Huntard writes:
So? You said that kinds are only interfertile within their own kind. Meaning that if one cat (say, a lion) cannot be interfertile with another cat (say, a comon housecat), they are not of the same kind. Or is it perhaps not the best way to determine a kind, interfertility?
you may have a point on that depending on what a 'species' actually is. Have we made the correct determination of what a 'species' is? I dont know.
What i said earlier is that the boundary between "kinds" should be drawn at the point where fertilization ceases to occur because in Genesis, a 'kind' was mentioned along with 'go forth and muliply'
Genesis doesnt go into the details of how the muliplying would take place. It simply says they'd multiply 'according to their kinds'
as far as i'm aware, the basic meaning of a "species" is a sort, a kind or a variety. But then in biologic terminology they apply a species to any group of interfertile animals that have one or more distinctive characteristics. So really, a moggy is the same species as a lion because they have one or more distinct characteristics, yes?

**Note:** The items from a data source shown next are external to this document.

Alanine, aspartate and glutamate metabolism in Thermoanaerobacter wiegelii Rt8.B1
Subsystem of KBase model GCF_000147695.2, a genome-scale metabolic model of Thermoanaerobacter wiegelii Rt8.B1. It holds 11 reactions and 18 genes.
The model file names no subsystems; reactions are grouped by the subsystem or pathway that their identifiers have in BiGG, VMH, KEGG or MetaCyc.

reaction | equation | compartment | EC | gene rule | PMID
L-Alanine:NAD+ oxidoreductase (deaminating) | H2O + NAD + L-Alanine ⇌ NADH + NH3 + Pyruvate + H+ | cytosol | 1.4.1.1 | THEWI_RS00870 and THEWI_RS03625 | -
L-aspartate:L-glutamine amido-ligase (AMP-forming) | H2O + ATP + L-Aspartate + L-Glutamine → PPi + AMP + L-Glutamate + 2 H+ + L-Asparagine | cytosol | 6.3.5.4 | THEWI_RS05020 | -
L-glutamine:D-fructose-6-phosphate isomerase (deaminating) | L-Glutamine + D-fructose-6-phosphate ⇌ L-Glutamate + D-Glucosamine phosphate | cytosol | 2.6.1.16 | THEWI_RS04035 and THEWI_RS10800 | -
L-Glutamate:NAD+ oxidoreductase (deaminating) | H2O + NAD + L-Glutamate ⇌ NADH + NH3 + 2-Oxoglutarate + H+ | cytosol | 1.4.1.2, 1.4.1.3, 1.4.1.4 | THEWI_RS06460 | -
L-Aspartate:2-oxoglutarate aminotransferase | 2-Oxoglutarate + L-Aspartate ⇌ L-Glutamate + Oxaloacetate | cytosol | 2.6.1.1 | THEWI_RS01200 and THEWI_RS06580 | -
L-Glutamate:ammonia ligase (ADP-forming) | ATP + NH3 + L-Glutamate → ADP + Phosphate + L-Glutamine + H+ | cytosol | 6.3.1.2 | THEWI_RS03540 or THEWI_RS04550 | -
L-Glutamine amidohydrolase | H2O + L-Glutamine → NH3 + L-Glutamate | cytosol | 3.5.1.2, 3.5.1.38, 6.3.5.4 | THEWI_RS03745 | -
L-Glutamate:NADP+ oxidoreductase (transaminating) | NADP + 2 L-Glutamate ⇌ NADPH + 2-Oxoglutarate + L-Glutamine + H+ | cytosol | 1.4.1.13 | THEWI_RS03565 and THEWI_RS09840 and THEWI_RS00230 and THEWI_RS12555 | -
L-Asparagine amidohydrolase | H2O + L-Asparagine → NH3 + L-Aspartate | cytosol | 3.5.1.1, 3.5.1.38 | THEWI_RS05210 | -
L-Citrulline:L-aspartate ligase (AMP-forming) | ATP + L-Aspartate + Citrulline ⇌ PPi + AMP + 2 H+ + L-Argininosuccinate | cytosol | 6.3.4.5 | THEWI_RS12490 | -
2-(Nomega-L-arginino)succinate arginine-lyase (fumarate-forming) | L-Argininosuccinate ⇌ L-Arginine + Fumarate | cytosol | 4.3.2.1 | THEWI_RS12485 | -

Genes: THEWI_RS05020, THEWI_RS12485, THEWI_RS04035, THEWI_RS10800, THEWI_RS06460, THEWI_RS03540, THEWI_RS04550, THEWI_RS03745, THEWI_RS00870, THEWI_RS03625, THEWI_RS01200, THEWI_RS06580, THEWI_RS12490, THEWI_RS03565, THEWI_RS09840, THEWI_RS00230, THEWI_RS12555, THEWI_RS05210
One subsystem of Shigella boydii Sb227_GCF_000012025.1.seed (wupeng1998/PEAR), a genome-scale metabolic model of Shigella boydii Sb227: 11 reactions and 12 genes.
The model file names no subsystems; reactions are grouped by the subsystem or pathway that their identifiers have in BiGG, VMH, KEGG or MetaCyc.

reaction | equation | compartment | EC | gene rule | PMID
(S)-malate:NAD+ oxidoreductase | NAD + L-Malate ⇌ NADH + Oxaloacetate + H+ | cytosol | 1.1.1.299, 1.1.1.37 | WP_001295272.1 | -
acetyl-CoA:oxaloacetate C-acetyltransferase (thioester-hydrolysing) | H2O + Acetyl-CoA + Oxaloacetate → CoA + H+ + Citrate | cytosol | 2.3.3.1, 2.3.3.16, 2.3.3.3 | WP_000785834.1 | -
citrate hydro-lyase (cis-aconitate-forming) | Citrate ⇌ H2O + cis-Aconitate | cytosol | 4.2.1.3, 4.2.1.4 | WP_001307570.1 or WP_000444994.1 | -
isocitrate hydro-lyase (cis-aconitate-forming) | Isocitrate ⇌ H2O + cis-Aconitate | cytosol | 4.2.1.3 | WP_001307570.1 or WP_000444994.1 | -
Succinate:CoA ligase (ADP-forming) | ATP + CoA + Succinate → ADP + Phosphate + Succinyl-CoA | cytosol | 6.2.1.5 | WP_000025458.1 and WP_001048611.1 | -
succinyl-CoA:enzyme N6-(dihydrolipoyl)lysine S-succinyltransferase | Succinyl-CoA + Dihydrolipoamide ⇌ CoA + S-Succinyldihydrolipoamide | cytosol | 2.3.1.61 | WP_000099840.1 | -
3-Carboxy-1-hydroxypropyl-ThPP:lipoamde | Lipoamide + 3-Carboxy-1-hydroxypropyl-ThPP ⇌ TPP + S-Succinyldihydrolipoamide | cytosol | 1.2.4.2 | WP_001181477.1 | -
2-Oxoglutarate:Thiamin diphosphate 2-oxidoreductase(decarboxylating | 2-Oxoglutarate + TPP + H+ → CO2 + 3-Carboxy-1-hydroxypropyl-ThPP | cytosol | 1.2.4.2 | WP_001181477.1 | -
(S)-malate hydro-lyase (fumarate-forming) | L-Malate ⇌ H2O + Fumarate | cytosol | 4.2.1.2 | WP_000066628.1 or WP_000066665.1 or WP_001099102.1 | -
Isocitrate:NADP+ oxidoreductase (decarboxylating) | NADP + Isocitrate ⇌ NADPH + H+ + Oxalosuccinate | cytosol | 1.1.1.42 | WP_000444488.1 | -
oxalosuccinate carboxy-lyase (2-oxoglutarate-forming) | H+ + Oxalosuccinate → CO2 + 2-Oxoglutarate | cytosol | 1.1.1.42, 4.1.1.- | WP_000444488.1 | -

Subsystem: Citrate cycle (TCA cycle)
CL_bin_12_pep (JianfengLiu1/Biohydrogen_GEMs_iMeta): genome-scale metabolic model of an organism or community that the file does not name
File CL_bin_12_pep.xml in the GitHub repository JianfengLiu1/Biohydrogen_GEMs_iMeta.

The model has 1073 reactions, 726 metabolites and 343 genes. Metabolites by compartment: cytosol 500, extracellular space 177, periplasm 49.
The model file names no subsystems; reactions are grouped by the subsystem or pathway that their identifiers have in BiGG, VMH, KEGG or MetaCyc.

Subsystems (reactions, genes):
- Exchange and demand reactions: 179, 0
- Transport: 106, 57
- Nucleotide Salvage Pathway: 67, 38
- Cofactor and Prosthetic Group Biosynthesis: 66, 30
- Alternate Carbon Metabolism: 56, 39
- Amino Acid Metabolism: 45, 7
- Transport, Inner Membrane: 38, 14
- Nucleotide Metabolism: 33, 15
- Reactions with no subsystem: 30, 10
- Inorganic Ion Transport and Metabolism: 28, 5
- Transport, Outer Membrane Porin: 27, 1
- Transport, extracellular: 26, 16
- Purine and Pyrimidine Biosynthesis: 23, 20
- Glycolysis / Gluconeogenesis: 18, 27
- Arginine and proline metabolism: 17, 8
- Cell Envelope Biosynthesis: 16, 14
- Tyrosine, Tryptophan, and Phenylalanine Metabolism: 12, 1
- Pyruvate metabolism: 11, 13
- ATP-driven transport: 11, 5
- Nucleotides and nucleic acids: 9, 5
- Cofactor and Prosthetic Group Metabolism: 9, 9
- Amino acids and related molecules: 8, 5
- Purine metabolism: 8, 8
- Cysteine Metabolism: 8, 4
- Oxidative Phosphorylation: 8, 5
- Pentose phosphate pathway: 8, 7
- Valine, leucine, and isoleucine metabolism: 8, 0
- Valine, leucine and isoleucine degradation: 7, 5
- Citric Acid Cycle: 7, 6
- Threonine and Lysine Metabolism: 7, 6
- Methionine Metabolism: 7, 5
- Histidine metabolism: 7, 1
- Transport, Outer Membrane: 6, 0
- Glycine and Serine Metabolism: 6, 1
- Pyrimidine metabolism: 6, 4
- Folate Metabolism: 6, 4
- Butanoate metabolism: 5, 2
- Alanine and Aspartate Metabolism: 5, 4
- Starch and sucrose metabolism: 5, 5
- Aromatic Compound degradation: 5, 0
- Carbohydrate Metabolism: 4, 4
- Carbohydrates and related molecules: 4, 5
- Iron uptake and metabolism: 4, 0
- Folate biosynthesis: 4, 0
- Cell Wall/Membrane/Envelope Metabolism: 4, 4
- Sterol Biosynthesis: 4, 4
- Transport, ABC system: 3, 2
- Secondary transporters: 3, 2
- Methylglyoxal Metabolism: 3, 7
- Glycerophospholipid metabolism: 3, 3
- Transport of unknown mechanism: 3, 0
- Sulfur metabolism: 3, 0
- Galactose metabolism: 3, 2
- Glutamate metabolism: 3, 2
- Murein Biosynthesis: 3, 2
- Central Metabolism: 2, 1
- Energy Production and Conversion: 2, 3
- Riboflavin metabolism: 2, 1
- Nucleotides: 2, 1
- Murein Recycling: 2, 0
- Glycerolipid metabolism: 2, 4
- Alternate Carbon and Nitrogen source, Amines and Polyamines Metabolism: 2, 0
- Lipid Metabolism: 2, 2
- Calvin cycle/Pentose phosphate pathway: 2, 1
- Mannitol Metabolism: 2, 1
- Nicotinate and nicotinamide metabolism: 2, 2
- Biomass and maintenance functions: 2, 1
- Nitrogen metabolism: 2, 0
- TCA cycle: 2, 1
- Anaplerotic Reactions: 2, 2
- Inorganic polyphosphates metabolism: 2, 1
- Aminosugar metabolism: 2, 2
- Pantothenate and CoA biosynthesis: 1, 0
- Alanine, aspartate and glutamate metabolism: 1, 1
- Membrane Lipid Metabolism: 1, 1
- Aminosugars metabolism: 1, 0
- Purine metabolism (De novo): 1, 2
- IMP Biosynthesis: 1, 1
- Ubiquinone and other terpenoid-quinone biosynthesis: 1, 0
- ARG transport: 1, 1
- Heavy Metal Tolerance: 1, 1
- Alternate Carbon and Nitrogen source, D Amino acids Metabolism: 1, 0
- Putative Transporters: 1, 0
- Cholesterol metabolism: 1, 1
- Other: 1, 0
- Gluconeogenesis: 1, 1
- NAD Metabolism: 1, 1
- Vitamins and Cofactor Biosynthesis: 1, 1
- CoA Biosynthesis: 1, 1
- Raffinose Metabolism: 1, 1
- Fructose and mannose metabolism: 1, 1
- PEP-dependent transporter: 1, 2
- Thiamine metabolism: 1, 1
- Tryptophan metabolism: 1, 2
- Channel-type facilitator: 1, 1
- Glyoxylate and dicarboxylate metabolism: 1, 0
- Glutathione metabolism: 1, 0
- Sulfite metabolism: 1, 0
- Citrate cycle (TCA cycle): 1, 0
- Wood Ljungadhl Pathway: 1, 0
- Arginine and proline metabolism;Urea cycle and metabolism of amino groups: 1, 0
- Cofactor biosynthesis: Riboflavin biosynthesis: 1, 0
- Oxidoreduction of electron transfer metabolites: 1, 0
- Valine, leucine and isoleucine biosynthesis: 1, 0
- Cofactor and Prosthetic Group Biosynthesis, Thiamine Metabolism: 1, 0
- Intracellular demand: 1, 0

Biomass reaction Biomass reaction: 0.000223 10-Formyltetrahydrofolate + 0.513689 L-Alanine + 0.000223 S-Adenosyl-L-methionine + 0.295792 L-Arginine + 0.241055 L-Asparagine + 0.241055 L-Aspartate + 54.1248 ATP + 0.005205 Calcium + 0.005205 Chloride + 0.000576 Coenzyme A + 0.0001 Co2+ + 0.133508 CTP + 0.000709 Copper + 0.09158 L-Cysteine + 0.026166 DATP + 0.027017 DCTP + 0.027017 DGTP + 0.026166 DTTP + 0.000223 Flavin adenine dinucleotide oxidized + 0.006715 Fe2+ + 0.007808 Iron (Fe3+) + 0.26316 L-Glutamine + 0.26316 L-Glutamate + 0.612638 Glycine + 0.215096 GTP + 48.6015 H2O + 0.094738 L-Histidine + 0.290529 L-Isoleucine + 0.195193 Potassium + 0.450531 L-Leucine + 0.343161 L-Lysine + 0.153686 L-Methionine + 0.008675 Magnesium + 0.000223 5,10-Methylenetetrahydrofolate + 0.000691 Manganese + 0.0001 Menaquinol 8 + 0.001831 Nicotinamide adenine dinucleotide + 0.000447 Nicotinamide adenine dinucleotide phosphate + 0.185265 L-Phenylalanine + 0.221055 L-Proline + 0.000223 Pyridoxal 5'-phosphate + 0.000223 Riboflavin C17H20N4O6 + 0.215792 L-Serine + 0.004338 Sulfate + 0.000223 5,6,7,8-Tetrahydrofolate + 0.000223 Thiamine diphosphate + 0.253687 L-Threonine + 0.056843 L-Tryptophan + 0.137896 L-Tyrosine + 0.1 Undecaprenyl-diphospho-N-acetylmuramoyl-(N-acetylglucosamine)-L-ala-D-glu-meso-2,6-diaminopimeloyl-D-ala-D-ala + 0.144104 UTP + 0.423162 L-Valine + 0.000341 Zinc => 53.95 ADP + 53.95 H+ + 53.9457 Phosphate + 0.773903 Diphosphate
Further reactions
- Acetyl-CoA <=> Malonyl-CoA. ATP + Acetyl-CoA + HCO3- <=> ADP + Orthophosphate + Malonyl-CoA (R00742, EC 6.4.1.2). Catalysed by acetyl-CoA/propionyl-CoA/long-chain acyl-CoA carboxylase, biotin carboxylase, biotin carboxyl carrier protein: QAD21_08795; acetyl-CoA/propionyl-CoA carboxylase carboxyl transferase subunit: QAD21_15655.
- 3-Hydroxypropionyl-CoA <=> Propenoyl-CoA. 3-Hydroxypropionyl-CoA <=> Propenoyl-CoA + H2O (R03045, EC 4.2.1.17). Catalysed by enoyl-CoA hydratase: QAD21_04055, QAD21_16400, QAD21_20375; 3-hydroxyacyl-CoA dehydrogenase / enoyl-CoA hydratase / 3-hydroxybutyryl-CoA epimerase: QAD21_22080.
- Propanoyl-CoA <=> (S)-Methylmalonyl-CoA. ATP + Propanoyl-CoA + HCO3- <=> ADP + Orthophosphate + (S)-Methylmalonyl-CoA (R01859, EC 6.4.1.3). Catalysed by acetyl-CoA/propionyl-CoA/long-chain acyl-CoA carboxylase, biotin carboxylase, biotin carboxyl carrier protein: QAD21_08795; acetyl-CoA/propionyl-CoA carboxylase carboxyl transferase subunit: QAD21_15655; propionyl-CoA/long-chain acyl-CoA carboxylase carboxyl transferase subunit: QAD21_08830; acyl-CoA carboxylase epsilon subunit: QAD21_08825.
- (S)-Methylmalonyl-CoA <=> (R)-Methylmalonyl-CoA. (R)-Methylmalonyl-CoA <=> (S)-Methylmalonyl-CoA (R02765, EC 5.1.99.1). Catalysed by methylmalonyl-CoA/ethylmalonyl-CoA epimerase: mce (QAD21_09365).
- (R)-Methylmalonyl-CoA <=> Succinyl-CoA (R00833, EC 5.4.99.2). Catalysed by methylmalonyl-CoA mutase: scpA (QAD21_11685).
- Succinate semialdehyde <=> 4-Hydroxybutanoic acid. 4-Hydroxybutanoic acid + NADP+ <=> Succinate semialdehyde + H+ + NADPH (R09281, EC 1.1.1.-). Catalysed by succinate semialdehyde reductase (NADPH): QAD21_22865.
- Crotonoyl-CoA <=> (S)-3-Hydroxybutanoyl-CoA. (S)-3-Hydroxybutanoyl-CoA <=> Crotonoyl-CoA + H2O (R03026, EC 4.2.1.17). Catalysed by enoyl-CoA hydratase: QAD21_04055, QAD21_16400, QAD21_20375; 3-hydroxyacyl-CoA dehydrogenase / enoyl-CoA hydratase / 3-hydroxybutyryl-CoA epimerase: QAD21_22080.
- (S)-3-Hydroxybutanoyl-CoA <=> Acetoacetyl-CoA. (S)-3-Hydroxybutanoyl-CoA + NAD+ <=> Acetoacetyl-CoA + NADH + H+ (R01975, EC 1.1.1.35). Catalysed by 3-hydroxyacyl-CoA dehydrogenase / enoyl-CoA hydratase / 3-hydroxybutyryl-CoA epimerase: QAD21_22080.
- Acetoacetyl-CoA <=> Acetyl-CoA. 2 Acetyl-CoA <=> CoA + Acetoacetyl-CoA (R00238, EC 2.3.1.16, 2.3.1.9). Catalysed by acetyl-CoA C-acetyltransferase: QAD21_07180, QAD21_09370, QAD21_16780, QAD21_19335, QAD21_20365, QAD21_20455, QAD21_21770, QAD21_22085; acetyl-CoA acyltransferase: QAD21_02150, QAD21_07155, QAD21_13085, QAD21_13510, QAD21_19365, QAD21_19465.
- 4-Hydroxy-2-oxopentanoate <=> Pyruvate + Acetaldehyde. Acetaldehyde + Pyruvate <=> 4-Hydroxy-2-oxopentanoate (R00750, EC 4.1.3.39). Catalysed by 4-hydroxy 2-oxovalerate aldolase: dmpG (QAD21_04070), dmpG (QAD21_20920).
- (2S)-Ethylmalonyl-CoA <=> (2R)-Ethylmalonyl-CoA (R09979, EC 5.1.99.1). Catalysed by methylmalonyl-CoA/ethylmalonyl-CoA epimerase: mce.
- Oxaloacetate + Acetyl-CoA <=> Citrate. Citrate + CoA <=> Acetyl-CoA + H2O + Oxaloacetate (R00351, EC 2.3.3.1). Catalysed by citrate synthase: QAD21_06080, QAD21_06140.
- Isocitrate <=> Oxalosuccinate. Isocitrate + NADP+ <=> Oxalosuccinate + NADPH + H+ (R01899, EC 1.1.1.42). Catalysed by isocitrate dehydrogenase: QAD21_19995.
- Oxalosuccinate <=> 2-Oxoglutarate. Oxalosuccinate <=> 2-Oxoglutarate + CO2 (R00268, EC 1.1.1.42). Catalysed by isocitrate dehydrogenase: QAD21_19995.
- 2-Oxoglutarate <=> L-Glutamate. L-Glutamate + NADP+ + H2O <=> 2-Oxoglutarate + Ammonia + NADPH + H+ (R00248, EC 1.4.1.13, 1.4.1.4). Catalysed by glutamate dehydrogenase (NADP+): gdhA (QAD21_13545); glutamate synthase (NADPH) large chain: gltB (QAD21_00940), gltB (QAD21_14655); glutamate synthase (NADPH) small chain: QAD21_00945, QAD21_14650.
- 5-Oxopentanoate <=> Glutarate. 5-Oxopentanoate + NAD+ + H2O <=> Glutarate + NADH + H+ (R02401, EC 1.2.1.20). Catalysed by succinate-semialdehyde dehydrogenase / glutarate-semialdehyde dehydrogenase: QAD21_00995, QAD21_04775, QAD21_13530, QAD21_19885.
- D-Glycerate <=> 2-Phospho-D-glycerate. D-Glycerate + ATP <=> 2-Phospho-D-glycerate + ADP (R08572, EC 2.7.1.165). Catalysed by glycerate 2-kinase: QAD21_21750.
- 5-Carboxy-2-pentenoyl-CoA <=> (3S)-3-Hydroxyadipyl-CoA. 5-Carboxy-2-pentenoyl-CoA + H2O <=> (3S)-3-Hydroxyadipyl-CoA (R06942, EC 4.2.1.17). Catalysed by enoyl-CoA hydratase: QAD21_04055, QAD21_16400, QAD21_20375; 3-hydroxyacyl-CoA dehydrogenase / enoyl-CoA hydratase / 3-hydroxybutyryl-CoA epimerase: QAD21_22080.
- (3S)-3-Hydroxyadipyl-CoA <=> 3-Oxoadipyl-CoA. (3S)-3-Hydroxyadipyl-CoA + NAD+ <=> 3-Oxoadipyl-CoA + NADH + H+ (R06941, EC 1.1.1.35). Catalysed by 3-hydroxyacyl-CoA dehydrogenase / enoyl-CoA hydratase / 3-hydroxybutyryl-CoA epimerase: QAD21_22080.
- 3-Oxoadipyl-CoA <=> Succinyl-CoA. Succinyl-CoA + Acetyl-CoA <=> CoA + 3-Oxoadipyl-CoA (R00829, EC 2.3.1.16). Catalysed by acetyl-CoA acyltransferase: QAD21_02150, QAD21_07155, QAD21_13085, QAD21_13510, QAD21_19365, QAD21_19465.
- Acetate <=> Acetyl-CoA. ATP + Acetate + CoA <=> AMP + Diphosphate + Acetyl-CoA (R00235, EC 6.2.1.1). Catalysed by acetyl-CoA synthetase: acs (QAD21_02405).
- (2S)-2-Phospholactate <=> (2S)-Lactyl-2-diphospho-5'-guanosine. (2S)-2-Phospholactate + GTP <=> (2S)-Lactyl-2-diphospho-5'-guanosine + Diphosphate (R09397, EC 2.7.7.68). Catalysed by 2-phospho-L-lactate/phosphoenolpyruvate guanylyltransferase: cofC (QAD21_16130).
- (2S)-Lactyl-2-diphospho-5'-guanosine + 7,8-Didemethyl-8-hydroxy-5-deazariboflavin <=> Coenzyme F420-0. 7,8-Didemethyl-8-hydroxy-5-deazariboflavin + (2S)-Lactyl-2-diphospho-5'-guanosine <=> Coenzyme F420-0 + GMP (R09398, EC 2.7.8.28). Catalysed by LPPG:FO 2-phospho-L-lactate transferase: cofD (QAD21_16555).
- Maleic acid <=> Fumarate (R01087, EC 5.2.1.1). Catalysed by maleate isomerase: QAD21_19980.
- (2R)-3-Sulfolactate <=> 3-Sulfopyruvate. (2R)-3-Sulfolactate + NAD+ <=> 3-Sulfopyruvate + NADH + H+ (R07136, EC 1.1.1.37). Catalysed by malate dehydrogenase: QAD21_13885.
- 3-Oxopropanoate <=> Acetyl-CoA. 3-Oxopropanoate + CoA + NAD+ <=> Acetyl-CoA + CO2 + NADH + H+ (R00705, EC 1.2.1.18, 1.2.1.27). Catalysed by malonate-semialdehyde dehydrogenase (acetylating) / methylmalonate-semialdehyde dehydrogenase: QAD21_19025.
- 3-Oxopropanoate <=> Acetyl-CoA. 3-Oxopropanoate + CoA + NADP+ <=> Acetyl-CoA + CO2 + NADPH + H+ (R00706, EC 1.2.1.18). Catalysed by malonate-semialdehyde dehydrogenase (acetylating) / methylmalonate-semialdehyde dehydrogenase: QAD21_19025.
- D-Fructose 6-phosphate <=> D-Fructose 1,6-bisphosphate. ATP + D-Fructose 6-phosphate <=> ADP + D-Fructose 1,6-bisphosphate (R00756, EC 2.7.1.11). Catalysed by ATP-dependent phosphofructokinase / diphosphate-dependent phosphofructokinase: QAD21_16270.
- Phthalate <=> Phthalate 3,4-cis-dihydrodiol. Phthalate + Oxygen + NADH + H+ <=> Phthalate 3,4-cis-dihydrodiol + NAD+ (R09227, EC 1.14.12.-). Catalysed by phthalate 3,4-dioxygenase ferredoxin reductase component: QAD21_13230.
- Nitrite <=> Ammonia. Ammonia + 3 NADP+ + 2 H2O <=> Nitrite + 3 NADPH + 3 H+ (R00789, EC 1.7.1.4). Catalysed by nitrite reductase [NAD(P)H] small subunit: QAD21_06735; nitrite reductase [NAD(P)H] large subunit: nirB.
- Acetaldehyde <=> Acetate. Acetaldehyde + NAD+ + H2O <=> Acetate + NADH + H+ (R00710, EC 1.2.1.3). Catalysed by aldehyde dehydrogenase (NAD+): QAD21_04330, QAD21_07620, QAD21_18760, QAD21_20610.
- Glycolate <=> Glyoxylate. Glycolate + Oxygen <=> Glyoxylate + Hydrogen peroxide (R00475, EC 1.1.3.15). Catalysed by glycolate dehydrogenase FAD-linked subunit: QAD21_21110.
- Glycolate <=> Glyoxylate. Glycolate + Acceptor <=> Glyoxylate + Reduced acceptor (R00476, EC 1.1.99.14). Catalysed by glycolate dehydrogenase FAD-linked subunit: QAD21_21110.
- Phosphoenolpyruvate <=> Enolpyruvoyl-2-diphospho-5'-guanosine. Phosphoenolpyruvate + GTP <=> Enolpyruvoyl-2-diphospho-5'-guanosine + Diphosphate (R12646, EC 2.7.7.105). Catalysed by 2-phospho-L-lactate/phosphoenolpyruvate guanylyltransferase: cofC.
- Enolpyruvoyl-2-diphospho-5'-guanosine + 7,8-Didemethyl-8-hydroxy-5-deazariboflavin <=> Dehydro coenzyme F420-0. Enolpyruvoyl-2-diphospho-5'-guanosine + 7,8-Didemethyl-8-hydroxy-5-deazariboflavin <=> GMP + Dehydro coenzyme F420-0 (R12648, EC 2.7.8.28). Catalysed by LPPG:FO 2-phospho-L-lactate transferase: cofD.
- Pyruvate <=> Acetyl-CoA. Pyruvate + CoA + NAD+ <=> Acetyl-CoA + CO2 + NADH + H+ (R00209, EC 1.2.1.104). Catalysed by pyruvate dehydrogenase E1 component: aceE (QAD21_15630); dihydrolipoyl dehydrogenase: lpdA (QAD21_03375), lpdA (QAD21_22880); pyruvate dehydrogenase E2 component (dihydrolipoyllysine-residue acetyltransferase): sucB (QAD21_15290).
- Succinate semialdehyde <=> Succinate. Succinate semialdehyde + NAD+ + H2O <=> Succinate + NADH + H+ (R00713, EC 1.2.1.16). Catalysed by succinate-semialdehyde dehydrogenase / glutarate-semialdehyde dehydrogenase: QAD21_00995, QAD21_04775, QAD21_13530, QAD21_19885.
- Succinate semialdehyde <=> Succinate. Succinate semialdehyde + NADP+ + H2O <=> Succinate + NADPH + H+ (R00714, EC 1.2.1.16, 1.2.1.79). Catalysed by succinate-semialdehyde dehydrogenase / glutarate-semialdehyde dehydrogenase: QAD21_00995, QAD21_04775, QAD21_13530, QAD21_19885.
- 4-Methylcatechol <=> 3-Methyl-cis,cis-hexadienedioate. 4-Methylcatechol + Oxygen <=> 3-Methyl-cis,cis-hexadienedioate (R05299, EC 1.13.11.1). Catalysed by catechol 1,2-dioxygenase: catA.
- Oxaloacetate <=> Phosphoenolpyruvate. GTP + Oxaloacetate <=> GDP + Phosphoenolpyruvate + CO2 (R00431, EC 4.1.1.32). Catalysed by phosphoenolpyruvate carboxykinase (GTP): QAD21_21880.
- Oxaloacetate <=> Phosphoenolpyruvate. ITP + Oxaloacetate <=> IDP + Phosphoenolpyruvate + CO2 (R00726, EC 4.1.1.32). Catalysed by phosphoenolpyruvate carboxykinase (GTP): QAD21_21880.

but if we take it back to hybridization, some cats of different varieties can be hybridized, but there is a complete inability of man to hybridize with the ape family...therefore apes and man cannot be from the same 'kind'. We may look similar and have similar characteristics, but those characteristics do not mean we are from the same species so the biologic terminology of what a species is cannot be 100% accurate either.
Huntard writes:
Then you accept evolution. Though a much much faster version of evolution then has ever been seen. Also, why would the changes stop at a certain point, as you seem to be thinking?
it would seem that chromosomes play a role in successful reproduction.
If you looked at the link re hybridized cats, they show how cats with a certain number of chromosomes are not compatible with cats of a different number. But the point is that even though they have different numbers of chromosomes, they are still cats.